**ACTIVITY**. Gather each line of the records where "ribulose" appears.

**DATASET EXCERPTS**.

Formaldehyde assimilation via RuMP pathway in Paenibacillus xylanilyticus

Class: One-carbon metabolism. Proteins placed by automatic annotation (unreviewed entries).

Sub-pathway: D-fructose 6-phosphate from D-ribulose 5-phosphate and formaldehyde
Step 1 of 2: 3-hexulose-6-phosphate synthase (EC 4.1.2.43). Genes: hxlA (HP552_14875, A0A7Y6EVC1)
  D-ribulose 5-phosphate + formaldehyde = D-arabino-hex-3-ulose 6-phosphate [RHEA:25201]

**TASK RESULT**.
Sub-pathway: D-fructose 6-phosphate from D-ribulose 5-phosphate and formaldehyde
  D-ribulose 5-phosphate + formaldehyde = D-arabino-hex-3-ulose 6-phosphate [RHEA:25201]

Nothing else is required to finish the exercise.